Assignment:
Your job is to copy every line in the material containing the word "decarboxylase".

Data to examine:
• • • • • • •

* Pyruvate <=> Acetyl-CoA. Pyruvate + CoA + NAD+ <=> Acetyl-CoA + CO2 + NADH + H+ (R00209, EC 1.2.1.104). Catalysed by pyruvate dehydrogenase E1 component subunit alpha: AYJ57_13675; pyruvate dehydrogenase E1 component subunit beta: AYJ57_13670; dihydrolipoyl dehydrogenase: AYJ57_03000, AYJ57_04615, AYJ57_22990; pyruvate dehydrogenase E2 component (dihydrolipoyllysine-residue acetyltransferase): AYJ57_13665.
* Sinapyl alcohol <=> Syringyl lignin (R03919, EC 1.11.1.21). Catalysed by catalase-peroxidase: AYJ57_19500, AYJ57_19585.
* Dopamine <=> 3,4-Dihydroxyphenylacetaldehyde. Dopamine + H2O + Oxygen <=> 3,4-Dihydroxyphenylacetaldehyde + Ammonia + Hydrogen peroxide (R04300, EC 1.4.3.21). Catalysed by primary-amine oxidase: AYJ57_20290.
* L-Tyrosine <=> 3-(4-Hydroxyphenyl)pyruvate. L-Tyrosine + 2-Oxoglutarate <=> 3-(4-Hydroxyphenyl)pyruvate + L-Glutamate (R00734, EC 2.6.1.1, 2.6.1.9). Catalysed by aspartate aminotransferase: AYJ57_05015, AYJ57_23480; aspartate aminotransferase: AYJ57_05460; histidinol-phosphate aminotransferase: AYJ57_03650, AYJ57_08105.
* Coniferyl alcohol <=> Guaiacyl lignin (R02596, EC 1.11.1.21). Catalysed by catalase-peroxidase: AYJ57_19500, AYJ57_19585.
* 4-Coumaryl alcohol <=> p-Hydroxyphenyl lignin (R04007, EC 1.11.1.21). Catalysed by catalase-peroxidase: AYJ57_19500, AYJ57_19585.
* Dimethylallyl diphosphate <=> tRNA containing 6-isopentenyladenosine. Dimethylallyl diphosphate + tRNA adenine <=> Diphosphate + tRNA containing 6-isopentenyladenosine (R01122, EC 2.5.1.75). Catalysed by tRNA dimethylallyltransferase: AYJ57_02135.
* Dimethylallyl diphosphate <=> 1-Hydroxy-2-methyl-2-butenyl 4-diphosphate. Dimethylallyl diphosphate + 2 Oxidized ferredoxin + H2O <=> 1-Hydroxy-2-methyl-2-butenyl 4-diphosphate + 2 Reduced ferredoxin + 2 H+ (R08210, EC 1.17.7.4). Catalysed by 4-hydroxy-3-methylbut-2-en-1-yl diphosphate reductase: ispH.
* Menaquinone <=> Menaquinol. Menaquinone + H+ + NADH <=> Menaquinol + NAD+ (R02964, EC 1.6.5.2). Catalysed by NAD(P)H dehydrogenase (quinone): AYJ57_20570; NAD(P)H dehydrogenase (quinone): AYJ57_01235.
* Isochorismate <=> (2S,3S)-2,3-Dihydro-2,3-dihydroxybenzoate. Isochorismate + H2O <=> (2S,3S)-2,3-Dihydro-2,3-dihydroxybenzoate + Pyruvate (R03037, EC 3.3.2.1). Catalysed by bifunctional isochorismate lyase / aryl carrier protein: AYJ57_22335.
* 2,3-Dihydroxybenzoate <=> Enterochelin. 6 ATP + 3 2,3-Dihydroxybenzoate + 3 L-Serine <=> Enterochelin + 6 AMP + 6 Diphosphate (R07644, EC 6.3.2.14). Catalysed by bifunctional isochorismate lyase / aryl carrier protein: AYJ57_22335; 2,3-dihydroxybenzoate---[aryl-carrier protein] ligase: entE (AYJ57_16030); L-serine---[L-seryl-carrier protein] ligase: AYJ57_16020.
* Isochorismate <=> Salicylate. Isochorismate <=> Salicylate + Pyruvate (R06602, EC 4.2.99.21). Catalysed by isochorismate pyruvate lyase: AYJ57_14850.
* Phylloquinol <=> Phylloquinone. Phylloquinone + NADH + H+ <=> Phylloquinol + NAD+ (R03816, EC 1.6.5.2). Catalysed by NAD(P)H dehydrogenase (quinone): AYJ57_20570; NAD(P)H dehydrogenase (quinone): AYJ57_01235.
* Diacetyl <=> (S)-Acetoin. Diacetyl + NADH + H+ <=> (S)-Acetoin + NAD+ (R09078, EC 1.1.1.304). Catalysed by meso-butanediol dehydrogenase / (S,S)-butanediol dehydrogenase / diacetyl reductase: AYJ57_10695, AYJ57_20065.
* L-Histidine <=> Histamine. L-Histidine <=> Histamine + CO2 (R01167, EC 4.1.1.22). Catalysed by histidine decarboxylase: AYJ57_22490.
* 2-Oxoglutarate <=> Succinyl-CoA. 2-Oxoglutarate + CoA + NAD+ <=> Succinyl-CoA + CO2 + NADH + H+ (R08549, EC 1.2.1.105). Catalysed by 2-oxoglutarate dehydrogenase E1 component: sucA (AYJ57_04595); dihydrolipoyl dehydrogenase: AYJ57_03000, AYJ57_04615, AYJ57_22990; 2-oxoglutarate dehydrogenase E2 component (dihydrolipoamide succinyltransferase): AYJ57_04600.
* L-Glutamate <=> 2-Oxoglutarate. 2 L-Glutamate + NADP+ <=> L-Glutamine + 2-Oxoglutarate + NADPH + H+ (R00114, EC 1.4.1.13). Catalysed by glutamate synthase (NADPH) large chain: AYJ57_05410; glutamate synthase (NADPH) small chain: AYJ57_05420.
* L-Glutamate <=> L-Glutamyl 5-phosphate. ATP + L-Glutamate <=> ADP + L-Glutamyl 5-phosphate (R00239, EC 2.7.2.11). Catalysed by glutamate 5-kinase: AYJ57_02525.
* L-Glutamate <=> N-Acetyl-L-glutamate. Acetyl-CoA + L-Glutamate <=> CoA + N-Acetyl-L-glutamate (R00259, EC 2.3.1.1). Catalysed by glutamate N-acetyltransferase / amino-acid N-acetyltransferase: AYJ57_09640.
* N-Acetyl-L-glutamate <=> N-Acetyl-L-glutamate 5-phosphate. ATP + N-Acetyl-L-glutamate <=> ADP + N-Acetyl-L-glutamate 5-phosphate (R02649, EC 2.7.2.8). Catalysed by acetylglutamate kinase: AYJ57_06205.
* L-Glutamate + L-Aspartate 4-semialdehyde <=> 2-Oxoglutarate + L-2,4-Diaminobutanoate (R06977, EC 2.6.1.76). Catalysed by diaminobutyrate-2-oxoglutarate transaminase: AYJ57_22515.
* Uroporphyrinogen I <=> Coproporphyrinogen I. Uroporphyrinogen I <=> Coproporphyrinogen I + 4 CO2 (R04972, EC 4.1.1.37). Catalysed by uroporphyrinogen decarboxylase: AYJ57_14425.
* Heme <=> Heme O. Heme + H2O + trans,trans-Farnesyl diphosphate <=> Heme O + Diphosphate (R07411, EC 2.5.1.141). Catalysed by heme o synthase: AYJ57_14645.
* Heme O <=> Heme A. Heme O + H2O + 2 Acceptor <=> Heme A + 2 Reduced acceptor (R07412, EC 1.17.99.9). Catalysed by heme a synthase: AYJ57_02480.
* 3-Phospho-D-glycerate <=> 3-Phospho-D-glyceroyl phosphate. ATP + 3-Phospho-D-glycerate <=> ADP + 3-Phospho-D-glyceroyl phosphate (R01512, EC 2.7.2.3). Catalysed by phosphoglycerate kinase: pgk (AYJ57_13685).
* 3-Phospho-D-glycerate <=> 3-Phosphonooxypyruvate. 3-Phospho-D-glycerate + NAD+ <=> 3-Phosphonooxypyruvate + NADH + H+ (R01513, EC 1.1.1.95). Catalysed by D-3-phosphoglycerate dehydrogenase / 2-oxoglutarate reductase: AYJ57_08820, AYJ57_23450, AYJ57_24625.
* L-Serine <=> Pyruvate. L-Serine <=> Pyruvate + Ammonia (R00220, EC 4.3.1.17, 4.3.1.19). Catalysed by L-serine dehydratase: AYJ57_03435; threonine dehydratase: AYJ57_04825, AYJ57_07610, AYJ57_08755.
* L-Serine <=> O-Phospho-L-serine. O-Phospho-L-serine + H2O <=> L-Serine + Orthophosphate (R00582, EC 3.1.3.3). Catalysed by phosphoserine phosphatase: AYJ57_06270.
* O-Phospho-L-serine <=> 3-Phosphonooxypyruvate. O-Phospho-L-serine + 2-Oxoglutarate <=> 3-Phosphonooxypyruvate + L-Glutamate (R04173, EC 2.6.1.52). Catalysed by phosphoserine aminotransferase: AYJ57_08815.
* L-Cystathionine <=> L-Homocysteine. L-Cystathionine + H2O <=> L-Homocysteine + Ammonia + Pyruvate (R01286, EC 4.4.1.13). Catalysed by cysteine-S-conjugate beta-lyase: AYJ57_08625, AYJ57_21110.
* L-Homocysteine <=> L-Methionine. 5-Methyltetrahydrofolate + L-Homocysteine <=> Tetrahydrofolate + L-Methionine (R00946, EC 2.1.1.13). Catalysed by 5-methyltetrahydrofolate--homocysteine methyltransferase: AYJ57_00090, AYJ57_01280, AYJ57_13340.
* 2-(2'-Methylthio)ethylmalic acid <=> 3-(2'-Methylthio)ethylmalic acid (R08620, EC 4.2.1.170). Catalysed by 3-isopropylmalate/(R)-2-methylmalate dehydratase large subunit: AYJ57_07985.
* 2-Oxo-5-methylthiopentanoic acid <=> Homomethionine. 2-Oxo-5-methylthiopentanoic acid + L-Amino acid <=> Homomethionine + 2-Oxo acid (R08622, EC 2.6.1.-). Catalysed by branched-chain amino acid aminotransferase: AYJ57_04750, AYJ57_07635, AYJ57_14530.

• • • • • • •

Task solution:
* L-Histidine <=> Histamine. L-Histidine <=> Histamine + CO2 (R01167, EC 4.1.1.22). Catalysed by histidine decarboxylase: AYJ57_22490.
* Uroporphyrinogen I <=> Coproporphyrinogen I. Uroporphyrinogen I <=> Coproporphyrinogen I + 4 CO2 (R04972, EC 4.1.1.37). Catalysed by uroporphyrinogen decarboxylase: AYJ57_14425.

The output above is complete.